In the Philippines, the Quezon City Government has launched the “Joy of Urban Farming” program in 2010 to encourage its city-dwellers to grow their own food. While these urban farms are currently being maintained by the government, it could be a good opportunity in the long-run for them to be sustained by the community.
Design also plays a major role in developing networks within residential communities. Condominium developments in major cities offer smaller private spaces and allocate a larger space where people can hang out. A smaller space is assigned for private activities and the neighborhood or common areas like the community garden, roof deck, gaming area, fitness center, and clubhouse become the extended living room. Designers also create spaces that will encourage people to go outdoors and engage with neighbors, hopefully, eliminating old habits of just going straight from your car to your home and closing your door to the rest of the world.

In the late nineties, Palafox Associates had the privilege to work with renowned architects and town planners Andres Duany and Elizabeth Plater-Zyberk on a pioneering new urbanism project in Laguna. “New urbanism” is a relatively young term, introduced in the early 1980s in the United States to call forth the need to create pedestrian and transit-oriented neighborhood design and a mix of land uses towards more cohesive communities. Under the guidance of the Yulo Foundation and client Terelay Investment & Development Corporation, we collaborated with Duany, Plater-Zyberk Architects & Town Planners on the master plan of Dos Rios, a master-planned community in Cabuyao and Canlubang in Calamba, Laguna. The Dos Rios project (‘dos rios” means two rivers) is a pioneering venture that underscores the concept of New Urbanism and involves designing habitable spaces wherein people live at the upper floors and shop and work below. Residences are planned in such a way that the town square is just five minutes away through a road network capable of supporting developments like universities and churches.

According to Duany and Plater-Zyberk, there are five principles of an ideal neighborhood design. The neighborhood has a center and an edge; the optimal size of a neighborhood is a quarter mile from center to edge; the neighborhood has a balanced mix of activities—dwelling, shopping, working, schooling, worshipping, and recreating.

Good architecture, planning, and design will be for naught without proper programming, however.
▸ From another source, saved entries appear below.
Organism: Mus musculus
Source: PhosphoSitePlus regulatory sites

Modified sites with a known effect (1):
- Y787 phosphorylation: VAHHGGLyHTNAEVK | function: molecular association, regulation | process: cytoskeletal reorganization | protein binding: P130Cas (disrupted) | note: Y787 phosphorylation inhibits cell migration and membrane ruffling | PMID 15272013

Protein: Sh2d3c (SH2 domain containing 3C)
Protein type: Adaptor/scaffold
UniProt: Q9QZS8
Kinetic measurements of one enzymatic reaction
Arabidopsis thaliana: homocysteine S-methyltransferase (EC 2.1.1.10).
  - forward direction; recombinant; pH 7.5, 30 °C; Vmax 8.34e-07 mol s^-1 g^-1, concentration(L-Homocysteine) 0 to 0.002 M, Km(L-Homocysteine) 7.7e-05 M, concentration(S-Adenosyl-L-methionine) 0.0002 M
  - forward direction; recombinant; pH 7.5, 30 °C; concentration(S-Adenosyl-L-methionine) 0 to 0.0002 M, Km(S-Adenosyl-L-methionine) 0.000225 M, Vmax 1.412e-07 mol s^-1 g^-1, concentration(L-Homocysteine) 0.002 M
  - forward direction; recombinant; pH 7.5, 25 °C; Km(L-Homocysteine) 3e-05 M, concentration(L-Homocysteine) 0.002 M, Km(S-Adenosyl-L-methionine) 0.00176 M
Arabidopsis thaliana: homocysteine S-methyltransferase (EC 2.1.1.10), HMT-2 (Q9M1W4). Source: Characterization and functional expression of cDNAs encoding methionine-sensitive and -insensitive homocysteine S-methyltransferases from Arabidopsis (PMID 10747987).
  - forward direction; tissue leaf; recombinant; pH 7.5, 30 °C; concentration(L-Homocysteine) 0 to 0.002 M, Km(L-Homocysteine) 3.5e-05 M, Vmax 1.412e-07 mol s^-1 g^-1, concentration(S-Adenosyl-L-methionine) 0.0002 M
Arabidopsis thaliana: homocysteine S-methyltransferase (EC 2.1.1.10), HMT-1 (Q9SDL7). Source: Characterization and functional expression of cDNAs encoding methionine-sensitive and -insensitive homocysteine S-methyltransferases from Arabidopsis (PMID 10747987).
  - forward direction; tissue leaf; recombinant; pH 7.5, 30 °C; concentration(S-Adenosyl-L-methionine) 0 to 0.0002 M, Vmax 8.34e-07 mol s^-1 g^-1, concentration(L-Homocysteine) 0.002 M, Km(S-Adenosyl-L-methionine) 0.00195 M
Escherichia coli: homocysteine S-methyltransferase (EC 2.1.1.10), mmuM (Q47690). Source: A family of S-methylmethionine-dependent thiol/selenol methyltransferases. Role in selenium tolerance and evolutionary relation (PMID 10026151).
  - forward direction; recombinant; pH 6.5, 30 °C; kcat/Km(L-Homocysteine) 8500 M^-1 s^-1, Km(L-Homocysteine) 4.5e-05 M, concentration(L-Homocysteine) 0 to 0.001 M, kcat 0.38 s^-1

Reaction: S-Adenosyl-L-methionine + L-Homocysteine <-> L-Methionine + S-Adenosyl-L-homocysteine (SABIO-RK)
Pathways: Biosynthesis of secondary metabolites; Cysteine and methionine metabolism; Metabolic pathways
KEGG Reaction: R00650
MetaNetX Reaction: MNXR100577
Rhea Reaction: 21823
MetaCyc Reaction: HOMOCYSTEINE-S-METHYLTRANSFERASE-RXN
Reaction: Phosphate + Kojibiose <-> D-Glucose + beta-D-Glucose 1-phosphate (SABIO-RK)

Escherichia coli: kojibiose phosphorylase (EC 2.4.1.230), ycjT (P77154). Source: Discovery of a Kojibiose Phosphorylase in Escherichia coli K-12 (PMID 29684280).
  Phosphate + Kojibiose => D-Glucose + beta-D-Glucose 1-phosphate; rate law Michaelis-Menten; recombinant; 30 °C; concentration(unknown compound) 5e-07 M, concentration(Phosphate) 0.005 M, Km(Kojibiose) 0.00105 ± 3e-05 M, concentration(Kojibiose) 0 to 0.015 M, kcat/Km(Kojibiose) 1100 ± 100 M^-1 s^-1, kcat 1.1 ± 0.1 s^-1
  D-Glucose + beta-D-Glucose 1-phosphate => Kojibiose + Phosphate; rate law Michaelis-Menten; recombinant; 30 °C; concentration(unknown compound) 1e-06 M, kcat 0.8 ± 0.1 s^-1, kcat/Km(D-Glucose) 260 ± 10 M^-1 s^-1, Km(D-Glucose) 0.0017 ± 0.0002 M, concentration(beta-D-Glucose 1-phosphate) 0.008 M
  Kojibiose + Phosphate => D-Glucose + beta-D-Glucose 1-phosphate; rate law Michaelis-Menten; recombinant; 30 °C; concentration(Phosphate) 0 to 0.025 M, kcat 0.8 ± 0.1 s^-1, kcat/Km(Kojibiose) 270 ± 30 M^-1 s^-1, concentration(Kojibiose) 0.005 M, concentration(unknown compound) 5e-07 M, Km(Kojibiose) 0.003 ± 0.0002 M
MNXR192583: Diphosphoinositol-pentakisphosphate kinase

Reaction: 5-diphospho-1D-myo-inositol 1,2,3,4,6-pentakisphosphate (MNXM1102135) + ATP (MNXM3) = a bis(diphospho)-1D-myo-inositol tetrakisphosphate (MNXM1105801) + ADP (MNXM40333)
Mass and charge balanced.
EC numbers: 2.7.4; 2.7.4.24 (diphosphoinositol-pentakisphosphate 1-kinase)

The same reaction in each source database:
- MetaCyc RXN3O-347: ATP + a diphospho-1D-myo-inositol pentakisphosphate = ADP + a bis(diphospho)-1D-myo-inositol tetrakisphosphate
- ModelSEED rxn38852 (Diphosphoinositol-pentakisphosphate kinase; 2.7.4.24-RXN.c.chlamyexp.5-DIPHOSPHO-1D-MYO-INOSITOL-12346P): ATP + 5-PP-InsP5 = ADP + Bisdiphospho-myo-inositol-polyphosphates
- ModelSEED rxn44813: ATP + CPD-11933 = ADP + Bisdiphospho-myo-inositol-polyphosphates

Programming is about engaging the community to use spaces for its intended functions. For example, a developer might want to promote the use of its roof deck by holding regular activities and events there that the community can enjoy, like yoga, gardening, or even rooftop film viewing and musical performances. Biking clubs can also be formed to encourage use of bicycle paths within master planned communities. “So over time it’s going to function more for residents and less for selling new homes,” says Peter Dennehy, member of the ULI Master-Planned Communities Council.

People will inevitably look back on the friends they have made in communities they lived in. It is important that architecture, planning, and design support these kinds of relationships and link more and more people closer together. The focus should not only be on creating aesthetically pleasing spaces, but also places that foster connections.